Bei uns ist es so, dass unser Sohn den Tisch deckt. D.h. wir stellen die Sachen in der Küche griffbereit hin, und er stellt sie auf den Tisch. Klar geht da einiges durcheinander, aber im Grossen und Ganzen weiss er, was wohin kommt.
Schwere Sachen, heisse Sachen, scharfe Messer darf er nicht tragen. Und natürlich helfen wir ihm auch, sobald wir die Hände frei haben.
Tisch abräumen ist Erwachsenensache, da ginge zu viel daneben. Ausserdem will er nach dem Essen rumlaufen und spielen, also soll er das auch.
Hintergrund fürs Tisch decken lassen ist zum einen, dass er es gerne macht. Zum anderen lernt er so, was auf den Tisch gehört. Ausserdem überbrücken wir so die Zeit bis zum Essen, die ja wenn man Hunger hat doch recht lang werden kann.

Während dem Essen bleiben wir sitzen, bis alle fertig sind. Das ist einer der Punkte, die nicht immer gut klappen. Und den setzen wir auch nicht immer durch, es kommt einfach auf die Tagesform an. Ist er sehr unruhig, bringt es einfach nichts, er KANN dann nicht still sitzen bleiben. Oder wenn er wenig Hunger hat und schon lange fertig ist.
Hintergrund ist, dass das Essen Familiensache ist, bei der man einfach füreinander da ist, gemeinsam. Der eine isst schneller, der andere langsamer, und je nachdem, was es gibt, unterscheidet sich das. Ich finde es schlimm, wenn auf einmal alle um einen herum aufstehen und weggehen. Alleine essen ist nicht schön.
Ausserdem muss dem Junior oft, wenn er gegessen hat, erstmal eine Grundreinigung zugute kommen, und auch wir Grossen wollen erstmal in Ruhe fertig essen :wink:

Mit vollem Mund wird nicht gesprochen…weil keiner die gekauten Essensreste vom anderen auf seinem Teller wiederfindet, und weil es sich furchtbar anhört.
Ebenso wird nicht geschmatzt oder mit dem Trinken geschlabbert.

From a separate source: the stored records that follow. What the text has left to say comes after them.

AGORA2 Clostridiales incertae sedis nov ERR2221388: Exchange/demand reaction
Organism: Clostridiales incertae sedis nov ERR2221388
79 reactions and 102 genes.

1. Demand for ATP, Cytosolic (DM_atp_c_)
   ATP + H2O => ADP + H+ + phosphate  (cytosol)

2. DNA replication (dreplication)
   => DNA replication  (cytosol)
   Genes: Clostridiales_incertae_sedis_nov_ERR2221388.RAST.CDS.4128 or Clostridiales_incertae_sedis_nov_ERR2221388.RAST.CDS.978 or (Clostridiales_incertae_sedis_nov_ERR2221388.RAST.CDS.4281 and Clostridiales_incertae_sedis_nov_ERR2221388.RAST.CDS.3637 and (Clostridiales_incertae_sedis_nov_ERR2221388.RAST.CDS.38 or Clostridiales_incertae_sedis_nov_ERR2221388.RAST.CDS.1625) and Clostridiales_incertae_sedis_nov_ERR2221388.RAST.CDS.2315 and Clostridiales_incertae_sedis_nov_ERR2221388.RAST.CDS.1041 and Clostridiales_incertae_sedis_nov_ERR2221388.RAST.CDS.4295 and (Clostridiales_incertae_sedis_nov_ERR2221388.RAST.CDS.2375 or Clostridiales_incertae_sedis_nov_ERR2221388.RAST.CDS.77 or Clostridiales_incertae_sedis_nov_ERR2221388.RAST.CDS.2964 or Clostridiales_incertae_sedis_nov_ERR2221388.RAST.CDS.2233 or Clostridiales_incertae_sedis_nov_ERR2221388.RAST.CDS.21 or Clostridiales_incertae_sedis_nov_ERR2221388.RAST.CDS.40) and Clostridiales_incertae_sedis_nov_ERR2221388.RAST.CDS.2314 and Clostridiales_incertae_sedis_nov_ERR2221388.RAST.CDS.1042 and Clostridiales_incertae_sedis_nov_ERR2221388.RAST.CDS.823 and Clostridiales_incertae_sedis_nov_ERR2221388.RAST.CDS.1895 and Clostridiales_incertae_sedis_nov_ERR2221388.RAST.CDS.3202 and Clostridiales_incertae_sedis_nov_ERR2221388.RAST.CDS.175 and Clostridiales_incertae_sedis_nov_ERR2221388.RAST.CDS.1045 and Clostridiales_incertae_sedis_nov_ERR2221388.RAST.CDS.1044)

3. Protein biosynthesis (pbiosynthesis)
   => Protein biosynthesis  (cytosol)
   Genes: Clostridiales_incertae_sedis_nov_ERR2221388.RAST.CDS.850 or (Clostridiales_incertae_sedis_nov_ERR2221388.RAST.CDS.3546 and Clostridiales_incertae_sedis_nov_ERR2221388.RAST.CDS.3541 and Clostridiales_incertae_sedis_nov_ERR2221388.RAST.CDS.3682 and Clostridiales_incertae_sedis_nov_ERR2221388.RAST.CDS.3421 and Clostridiales_incertae_sedis_nov_ERR2221388.RAST.CDS.3518 and Clostridiales_incertae_sedis_nov_ERR2221388.RAST.CDS.849 and Clostridiales_incertae_sedis_nov_ERR2221388.RAST.CDS.3543 and Clostridiales_incertae_sedis_nov_ERR2221388.RAST.CDS.2473 and Clostridiales_incertae_sedis_nov_ERR2221388.RAST.CDS.1140 and Clostridiales_incertae_sedis_nov_ERR2221388.RAST.CDS.3533 and Clostridiales_incertae_sedis_nov_ERR2221388.RAST.CDS.2586 and Clostridiales_incertae_sedis_nov_ERR2221388.RAST.CDS.2582 and Clostridiales_incertae_sedis_nov_ERR2221388.RAST.CDS.3521 and Clostridiales_incertae_sedis_nov_ERR2221388.RAST.CDS.3522 and Clostridiales_incertae_sedis_nov_ERR2221388.RAST.CDS.3516 and Clostridiales_incertae_sedis_nov_ERR2221388.RAST.CDS.3534 and Clostridiales_incertae_sedis_nov_ERR2221388.RAST.CDS.1038 and Clostridiales_incertae_sedis_nov_ERR2221388.RAST.CDS.2006 and Clostridiales_incertae_sedis_nov_ERR2221388.RAST.CDS.3529 and Clostridiales_incertae_sedis_nov_ERR2221388.RAST.CDS.3535 and Clostridiales_incertae_sedis_nov_ERR2221388.RAST.CDS.3520 and Clostridiales_incertae_sedis_nov_ERR2221388.RAST.CDS.855 and Clostridiales_incertae_sedis_nov_ERR2221388.RAST.CDS.856 and Clostridiales_incertae_sedis_nov_ERR2221388.RAST.CDS.3715 and Clostridiales_incertae_sedis_nov_ERR2221388.RAST.CDS.1841 and Clostridiales_incertae_sedis_nov_ERR2221388.RAST.CDS.1693 and Clostridiales_incertae_sedis_nov_ERR2221388.RAST.CDS.3999 and Clostridiales_incertae_sedis_nov_ERR2221388.RAST.CDS.2954 and Clostridiales_incertae_sedis_nov_ERR2221388.RAST.CDS.2238 and Clostridiales_incertae_sedis_nov_ERR2221388.RAST.CDS.3530 and Clostridiales_incertae_sedis_nov_ERR2221388.RAST.CDS.3544 and Clostridiales_incertae_sedis_nov_ERR2221388.RAST.CDS.1177 and Clostridiales_incertae_sedis_nov_ERR2221388.RAST.CDS.2107 and Clostridiales_incertae_sedis_nov_ERR2221388.RAST.CDS.3519 and Clostridiales_incertae_sedis_nov_ERR2221388.RAST.CDS.3536 and Clostridiales_incertae_sedis_nov_ERR2221388.RAST.CDS.1692 and Clostridiales_incertae_sedis_nov_ERR2221388.RAST.CDS.2472 and Clostridiales_incertae_sedis_nov_ERR2221388.RAST.CDS.1986 and Clostridiales_incertae_sedis_nov_ERR2221388.RAST.CDS.4078 and Clostridiales_incertae_sedis_nov_ERR2221388.RAST.CDS.3517 and Clostridiales_incertae_sedis_nov_ERR2221388.RAST.CDS.3525 and Clostridiales_incertae_sedis_nov_ERR2221388.RAST.CDS.2581 and Clostridiales_incertae_sedis_nov_ERR2221388.RAST.CDS.1239 and Clostridiales_incertae_sedis_nov_ERR2221388.RAST.CDS.3531 and Clostridiales_incertae_sedis_nov_ERR2221388.RAST.CDS.230 and Clostridiales_incertae_sedis_nov_ERR2221388.RAST.CDS.3527 and Clostridiales_incertae_sedis_nov_ERR2221388.RAST.CDS.2379 and Clostridiales_incertae_sedis_nov_ERR2221388.RAST.CDS.3523 and Clostridiales_incertae_sedis_nov_ERR2221388.RAST.CDS.844 and Clostridiales_incertae_sedis_nov_ERR2221388.RAST.CDS.3526 and Clostridiales_incertae_sedis_nov_ERR2221388.RAST.CDS.3964 and Clostridiales_incertae_sedis_nov_ERR2221388.RAST.CDS.2106 and Clostridiales_incertae_sedis_nov_ERR2221388.RAST.CDS.2963 and Clostridiales_incertae_sedis_nov_ERR2221388.RAST.CDS.3528 and Clostridiales_incertae_sedis_nov_ERR2221388.RAST.CDS.4360 and Clostridiales_incertae_sedis_nov_ERR2221388.RAST.CDS.3950 and Clostridiales_incertae_sedis_nov_ERR2221388.RAST.CDS.3532 and Clostridiales_incertae_sedis_nov_ERR2221388.RAST.CDS.4079 and Clostridiales_incertae_sedis_nov_ERR2221388.RAST.CDS.3524 and Clostridiales_incertae_sedis_nov_ERR2221388.RAST.CDS.3998 and Clostridiales_incertae_sedis_nov_ERR2221388.RAST.CDS.955 and Clostridiales_incertae_sedis_nov_ERR2221388.RAST.CDS.3542 and Clostridiales_incertae_sedis_nov_ERR2221388.RAST.CDS.848 and Clostridiales_incertae_sedis_nov_ERR2221388.RAST.CDS.1046 and Clostridiales_incertae_sedis_nov_ERR2221388.RAST.CDS.4297 and Clostridiales_incertae_sedis_nov_ERR2221388.RAST.CDS.2965 and Clostridiales_incertae_sedis_nov_ERR2221388.RAST.CDS.4030 and Clostridiales_incertae_sedis_nov_ERR2221388.RAST.CDS.2840 and Clostridiales_incertae_sedis_nov_ERR2221388.RAST.CDS.4074) or Clostridiales_incertae_sedis_nov_ERR2221388.RAST.CDS.2834 or Clostridiales_incertae_sedis_nov_ERR2221388.RAST.CDS.847

4. RNA transcription (rtranscription)
   => RNA transcription  (cytosol)
   Genes: Clostridiales_incertae_sedis_nov_ERR2221388.RAST.CDS.970 and Clostridiales_incertae_sedis_nov_ERR2221388.RAST.CDS.1047 and Clostridiales_incertae_sedis_nov_ERR2221388.RAST.CDS.4127 and Clostridiales_incertae_sedis_nov_ERR2221388.RAST.CDS.3545 and (Clostridiales_incertae_sedis_nov_ERR2221388.RAST.CDS.853 or Clostridiales_incertae_sedis_nov_ERR2221388.RAST.CDS.854) and Clostridiales_incertae_sedis_nov_ERR2221388.RAST.CDS.1896 and (Clostridiales_incertae_sedis_nov_ERR2221388.RAST.CDS.853 or Clostridiales_incertae_sedis_nov_ERR2221388.RAST.CDS.854)

Boundary reactions, cytosol, leaves the system: Ubiquinol-8.

Boundary reactions, extracellular space, both ways: 1,2-Diacyl-sn-glycerol (dioctadecanoyl, n-C18:0); 4-hydroxybenzoate; Acetaldehyde; D-alanine; L-alanine; Allantoin; S-Adenosyl-L-methionine; L-arginine; (R)-3-hydroxybutyrate; Biotin; calcium(2+); Cadmium; cellobiose; Choline; Chloride; Carbon dioxide; Co2+; chromate; cytosine; Cu2+; L-cysteine; 2-deoxy-D-ribose; Ethanolamine; Ethanol; Fe2+; Fe3+; Folate; Formate; Fumarate; L-glutamine; glycine betaine; Glycerol 3-phosphate; Gly-Cys; Reduced glutathione; proton; Water; Hg2+; L-isoleucine; potassium; L-lactate; L-leucine; L-lysine; magnesium; Mn2+; Molybdate; Sodium; Ammonium; O2; Ornithine; oxalate(2-); Lead; L-phenylalanine; Protoheme; hydrogenphosphate; (R)-Pantothenate; Diphosphate; L-proline; Putrescine; Pyridoxal; D-ribose; Riboflavin; L-serine; sulfate; Spermidine; Succinate; Thiamin; L-threonine; L-tryptophan; uracil; L-valine; Xanthine; Zinc.

Boundary reactions, cytosol, both ways: Produced biomass; Peptidoglycan polymer (n-1 subunits).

Ach ja, und ca. ab einer Stunde vor den grossen Mahlzeiten gibt es nichts Süsses mehr.

Sinn dieser Regeln ist für uns zum einen, dass wir zu Hause in Ruhe essen, sich keiner ekelt dabei.
Zum anderen sind wir der Meinung, was man von klein auf und überall einhalten muss, fällt einem später und in Gesellschaft nicht so schwer. Stichwort Konsequenz.

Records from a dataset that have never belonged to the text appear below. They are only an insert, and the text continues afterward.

## Genes
138994433: UDP-glucuronosyltransferase 2A2-like [K00699; EC 2.4.1.17]
138995101: UDP-glucuronosyltransferase 2A1-like isoform X1 [K00699; EC 2.4.1.17]
138995128: UDP-glucuronosyltransferase 2B31-like [K00699; EC 2.4.1.17]
138995135: UDP-glucuronosyltransferase 2B31-like isoform X1 [K00699; EC 2.4.1.17]
138995208: UDP-glucuronosyltransferase 2B31-like isoform X1 [K00699; EC 2.4.1.17]
139007077: UDP-glucuronosyltransferase 2B31-like [K00699; EC 2.4.1.17]
139015126: UDP-glucuronosyltransferase 1A1-like isoform X1 [K00699; EC 2.4.1.17]
139015416: LOW QUALITY PROTEIN: UDP-glucuronosyltransferase 1-6-like [K00699; EC 2.4.1.17]
PIK3CD (139002846): (RefSeq) phosphatidylinositol 4,5-bisphosphate 3-kinase catalytic subunit delta isoform isoform X1 [K00922; EC 2.7.1.153]
PIK3CA (139004081): (RefSeq) phosphatidylinositol 4,5-bisphosphate 3-kinase catalytic subunit alpha isoform [K00922; EC 2.7.1.153]
PIK3CB (139022390): (RefSeq) phosphatidylinositol 4,5-bisphosphate 3-kinase catalytic subunit beta isoform isoform X1 [K00922; EC 2.7.1.153]
EPHX1 (138999231): microsomal epoxide hydrolase [K01253; EC 3.3.2.9]
BAD (139018700): Bcl-2-antagonist of cell death [K02158]
BCL2 (139013922): apoptosis regulator Bcl-2 [K02161]
CDC6 (138993871): cell division control protein 6 [K02213]
NFKB1 (138992969): nuclear factor NF-kappa-B p105 subunit [K02580]
PIK3R3 (139003233): (RefSeq) phosphatidylinositol 3-kinase regulatory subunit gamma [K02649]
PIK3R1 (139008634): (RefSeq) phosphatidylinositol 3-kinase regulatory subunit alpha isoform X1 [K02649]
PIK3R2 (139011132): (RefSeq) phosphatidylinositol 3-kinase regulatory subunit beta [K02649]
PRKCA (138993756): (RefSeq) protein kinase C alpha type isoform X1 [K02677; EC 2.7.11.13]
HRAS (139018599): (RefSeq) GTPase HRas isoform X1 [K02833]
SOS2 (139013792): son of sevenless [K03099]
SOS1 (139019838): son of sevenless [K03099]
WNT1 (139005556): (RefSeq) proto-oncogene Wnt-1 [K03209]
139009179: heat shock protein HSP 90-alpha [K04079]
139010135: heat shock protein HSP 90-alpha [K04079]
HSP90AB1 (139012474): (RefSeq) heat shock protein HSP 90-beta [K04079]
ADRB1 (139021717): adrenergic receptor beta-1 [K04141]
ADRB2 (139010340): adrenergic receptor beta-2 [K04142]
ADRB3 (139005990): adrenergic receptor beta-3 [K04143]
CACNA1A (139011028): voltage-dependent calcium channel P/Q type alpha-1A [K04344]
PRKACB (139003501): protein kinase A [K04345; EC 2.7.11.11]
PRKACA (139011016): protein kinase A [K04345; EC 2.7.11.11]
EGF (138992192): epidermal growth factor [K04357]
FGF20 (139004855): (RefSeq) fibroblast growth factor 20 [K04358]
FGF6 (139005280): (RefSeq) fibroblast growth factor 6 [K04358]
FGF9 (139006727): (RefSeq) fibroblast growth factor 9 [K04358]
FGF5 (139006756): (RefSeq) fibroblast growth factor 5 [K04358]
FGF10 (139008541): (RefSeq) fibroblast growth factor 10 [K04358]
FGF17 (139009958): (RefSeq) fibroblast growth factor 17 isoform X1 [K04358]
FGF22 (139010749): (RefSeq) fibroblast growth factor 22 isoform X1 [K04358]
FGF18 (139011582): (RefSeq) fibroblast growth factor 18 [K04358]
FGF7 (139015514): (RefSeq) fibroblast growth factor 7 [K04358]
FGF4 (139017850): (RefSeq) fibroblast growth factor 4 [K04358]
FGF3 (139017852): (RefSeq) fibroblast growth factor 3 [K04358]
FGF8 (139021458): (RefSeq) fibroblast growth factor 8 [K04358]
EGFR (139016584): epidermal growth factor receptor [K04361; EC 2.7.10.1]
GRB2 (138994590): (RefSeq) growth factor receptor-bound protein 2 isoform X1 [K04364]
RAF1 (139022440): RAF proto-oncogene serine/threonine-protein kinase [K04366; EC 2.7.11.1]
MAP2K1 (139013923): mitogen-activated protein kinase kinase 1 [K04368; EC 2.7.12.2]
MAP2K2 (139010841): mitogen-activated protein kinase kinase 2 [K04369; EC 2.7.12.2]
MAPK1 (138997965): mitogen-activated protein kinase 1/3 [K04371; EC 2.7.11.24]
MAPK3 (139009286): mitogen-activated protein kinase 1/3 [K04371; EC 2.7.11.24]
RPS6KA1 (139003045): ribosomal protein S6 kinase alpha-1/2/3/6 [K04373; EC 2.7.11.1]
RPS6KA2 (139012034): ribosomal protein S6 kinase alpha-1/2/3/6 [K04373; EC 2.7.11.1]
ATF4 (139007581): cyclic AMP-dependent transcription factor ATF-4 [K04374]
MYC (138993188): Myc proto-oncogene protein [K04377]
FOS (139011136): (RefSeq) LOW QUALITY PROTEIN: protein c-Fos [K04379]
ARRB2 (138993644): (RefSeq) LOW QUALITY PROTEIN: beta-arrestin-2 [K04439]
ARRB1 (139017346): (RefSeq) beta-arrestin-1 isoform X1 [K04439]
JAK2 (139021235): Janus kinase 2 [K04447; EC 2.7.10.2]
JUN (139003413): transcription factor AP-1 [K04448]
ATF2 (139015220): cyclic AMP-dependent transcription factor ATF-2 [K04450]
AKT2 (138997067): RAC serine/threonine-protein kinase [K04456; EC 2.7.11.1]
AKT3 (138999269): RAC serine/threonine-protein kinase [K04456; EC 2.7.11.1]
AKT1 (139008629): RAC serine/threonine-protein kinase [K04456; EC 2.7.11.1]
CCND1 (139018840): G1/S-specific cyclin-D1 [K04503]
GNAI2 (138992480): guanine nucleotide-binding protein G(i) subunit alpha [K04630]
GNAI3 (138996044): guanine nucleotide-binding protein G(i) subunit alpha [K04630]
GNAI1 (139016472): guanine nucleotide-binding protein G(i) subunit alpha [K04630]
GNAS (139013590): guanine nucleotide-binding protein G(s) subunit alpha [K04632]
139013592: guanine nucleotide-binding protein G(s) subunit alpha [K04632]
RPS6KB1 (138994707): ribosomal protein S6 kinase beta [K04688; EC 2.7.11.1]
RPS6KB2 (139018814): ribosomal protein S6 kinase beta [K04688; EC 2.7.11.1]
STAT3 (138994394): signal transducer and activator of transcription 3 [K04692]
RELA (139018756): transcription factor p65 [K04735]
CHRNA3 (138998346): nicotinic acetylcholine receptor alpha-3 [K04805]
CHRNA4 (139013556): nicotinic acetylcholine receptor alpha-4 [K04806]
CHRNA7 (138998256): nicotinic acetylcholine receptor alpha-7 [K04809]
CHRNA9 (139007335): nicotinic acetylcholine receptor alpha-9 [K04810]
CHRNB2 (138995939): nicotinic acetylcholine receptor beta-2 [K04813]
CHRNB4 (138998259): nicotinic acetylcholine receptor beta-4 [K04815]
CACNA1B (139020616): voltage-dependent calcium channel N type alpha-1B [K04849]
CACNA1C (139006798): voltage-dependent calcium channel L type alpha-1C [K04850]
CACNA1D (138992215): voltage-dependent calcium channel L type alpha-1D [K04851]
CACNA1S (138999339): voltage-dependent calcium channel L type alpha-1S [K04857]
VEGFA (139012479): (RefSeq) vascular endothelial growth factor A, long form [K05448]
TNFSF11 (139005049): tumor necrosis factor ligand superfamily member 11 [K05473]
SRC (139013872): (RefSeq) proto-oncogene tyrosine-protein kinase Src isoform X1 [K05704; EC 2.7.10.2]
CREB1 (139014962): cyclic AMP-responsive element-binding protein 1 [K05870]
DLL3 (138996988): delta [K06051]
DLL4 (139003316): delta [K06051]
DLL1 (139012017): delta [K06051]
JAG1 (139013691): jagged-1 [K06052]
RB1 (139006626): retinoblastoma-associated protein [K06618]
CDC25A (138992415): M-phase inducer phosphatase 1 [K06645; EC 3.1.3.48]
139005238: M-phase inducer phosphatase 1 [K06645; EC 3.1.3.48]
MTOR (139002866): (RefSeq) serine\/threonine-protein kinase mTOR isoform X1 [K07203; EC 2.7.11.1]
139004799: eukaryotic translation initiation factor 4E binding protein 1 [K07205]
EIF4EBP1 (139005991): eukaryotic translation initiation factor 4E binding protein 1 [K07205]
IKBKE (138995850): inhibitor of nuclear factor kappa-B kinase subunit epsilon [K07211; EC 2.7.11.10]
PPARA (139007661): peroxisome proliferator-activated receptor alpha [K07294]
CYP1A1 (139020615): cytochrome P450 family 1 subfamily A1 [K07408; EC 1.14.14.1]
CYP1A2 (139005201): cytochrome P450 family 1 subfamily A2 [K07409; EC 1.14.14.1]
CYP1B1 (139019830): cytochrome P450 family 1 subfamily B1 [K07410; EC 1.14.14.1]
KRAS (139007267): (RefSeq) GTPase KRas isoform X1 [K07827]
NRAS (138995405): (RefSeq) GTPase NRas [K07828]
ADCY1 (139016597): adenylate cyclase 1 [K08041; EC 4.6.1.1]
ADCY2 (139008573): adenylate cyclase 2 [K08042; EC 4.6.1.1]
ADCY3 (139019732): adenylate cyclase 3 [K08043; EC 4.6.1.1]
ADCY4 (139018554): adenylate cyclase 4 [K08044; EC 4.6.1.1]
ADCY5 (139003913): adenylate cyclase 5 [K08045; EC 4.6.1.1]
ADCY6 (139007180): adenylate cyclase 6 [K08046; EC 4.6.1.1]
ADCY7 (138997007): adenylate cyclase 7 [K08047; EC 4.6.1.1]
ADCY8 (138993237): adenylate cyclase 8 [K08048; EC 4.6.1.1]
ADCY9 (139009105): adenylate cyclase 9 [K08049; EC 4.6.1.1]
RXRA (139020639): retinoid X receptor alpha [K08524]
RXRB (139012631): retinoid X receptor beta [K08525]
RXRG (138995417): retinoid X receptor gamma [K08526]
VDR (139007191): vitamin D3 receptor [K08539]
ESR1 (139012080): estrogen receptor alpha [K08550]
ESR2 (139012533): estrogen receptor beta [K08551]
PGR (139017461): progesterone receptor [K08556]
EPHX2 (139010731): soluble epoxide hydrolase / lipid-phosphate phosphatase [K08726; EC 3.3.2.10, 3.1.3.76]
139016446: cyclic AMP-responsive element-binding protein 5 [K09047]
CREB3L4 (138995702): cyclic AMP-responsive element-binding protein 3 [K09048]
CREB3L3 (139010842): cyclic AMP-responsive element-binding protein 3 [K09048]
CREB3L2 (139016231): cyclic AMP-responsive element-binding protein 3 [K09048]
CREB3L1 (139018904): cyclic AMP-responsive element-binding protein 3 [K09048]
CREB3 (139021062): cyclic AMP-responsive element-binding protein 3 [K09048]
ATF6B (139012673): cyclic AMP-dependent transcription factor ATF-6 beta [K09049]
AHR (139016393): aryl hydrocarbon receptor [K09093]
ARNT (138996245): aryl hydrocarbon receptor nuclear translocator [K09097]
KLF5 (139006579): krueppel-like factor 5 [K09206]
HSP90B1 (139007464): (RefSeq) endoplasmin [K09487]
CCND3 (139012523): G1/S-specific cyclin-D3 [K10152]
138994471: signal transducer and activator of transcription 5A [K11223]
STAT5B (138994472): signal transducer and activator of transcription 5B [K11224]
KPNB1 (138994814): importin subunit beta-1 [K14293]
KPNA6 (139003115): importin subunit alpha-6/7 [K15042]
KPNA5 (139012118): importin subunit alpha-6/7 [K15042]
KPNA2 (138994359): importin subunit alpha-1/8 [K15043]
KPNA7 (139011688): importin subunit alpha-1/8 [K15043]
BCL6 (139004003): B-cell lymphoma 6 protein [K15618]
PTGES3 (139007013): cytosolic prostaglandin-E synthase [K15730; EC 5.3.99.3]
E2F1 (139013817): transcription factor E2F1 [K17454]
AIPL1 (138994267): AH receptor-interacting protein [K17767]
AIP (139018818): AH receptor-interacting protein [K17767]
KLF4 (139020885): krueppel-like factor 4 [K17846]
FGF2 (139010558): (RefSeq) fibroblast growth factor 2 [K18497]
PRKCB (139009377): classical protein kinase C beta type [K19662; EC 2.7.11.13]
PRKCG (138999683): classical protein kinase C gamma type [K19663; EC 2.7.11.13]
NOTCH2 (138995430): Notch 2 [K20994]
EPHX3 (139009917): epoxide hydrolase 3 [K22368; EC 3.3.2.10]
EPHX4 (139001899): epoxide hydrolase 4 [K22369; EC 3.3.-.-]
KPNA4 (139004137): importin subunit alpha-4/3 [K23583]
KPNA3 (139006636): importin subunit alpha-4/3 [K23583]
KPNA1 (139003896): importin subunit alpha-5 [K23940]
PAQR7 (139003020): membrane progestin receptor alpha [K25039]
PAQR8 (139012447): membrane progestin receptor beta [K25040]
PAQR5 (139013869): membrane progestin receptor gamma [K25041]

Klappt übrigens wirklich gut, auch wenn es sich vielleicht ungemütlich anhören mag :wink:
Ob das so bleibt, muss die Zeit bringen, unser Sohn ist ja noch klein.

Liebe Grüsse
Bine

Hallo,
alle diese Regeln mußte ich als Kind und Jugendliche befolgen.Ich fand es immer grausam.
Als ich meinen Mann in Indien kennenlernte und er mich zu sich nach Hause zum Essen einlud (tibetische Großfamilie) war ich freudig überrascht wie fröhlich es bei ihnen am Tisch zuging und alle kamen und gingen, alles völlig unkompliziert.Der Tisch war immer voll besetzt mit wechselnden Gesichtern. Es wurde gequatscht, gelacht und gegessen.Wer fertig war stand auf und ging.
Meine Kinder machen das auch so. Sie kennen allerdings auch unsere deutschen Regeln und kommen damit gut klar wenn wir z.B. bei meiner Mutter zum Essen sind.
Gruß,
Claudia

es würde mich interessieren ob es bei euch feste
Regeln/Rituale beim Essen gibt. Beispiel: Es wird am Tisch
sitzen geblieben, bis alle gegessen haben. Alle essen
zusammen, keiner beginnt zum Essen, bevor nicht alle sitzen
usw.
Welchen Sinn erkennt Ihr in solchen Regeln?

Gruß
Michael

Hallo Ulli,
ich stimme Dir zu (Sternchen), bis auf

aber was ich mir auf den Teller lade, das ist zum Verzehr
bestimmt - es sei denn, es schmeckt mir wirklich nicht !)

Du redest doch hoffentlich von Kindern.
Wir haben es immer so gehandhabt, dass bei allen (neuen und alten) Gerichten unsere drei Kinder probieren durften (mußten) und dann entscheiden konnten, ob sie davon essen wollten. So wurde zum Beispiel irgendwann der vorher abgelehnte Rosenkohl zu einem gerne gegessenen Gemüse.
Nicht akzeptiert hätten wir, dass eines der Kinder sich den Teller vollädt oder volladen läßt, um dann zu erklären, es schmecke ihm nicht.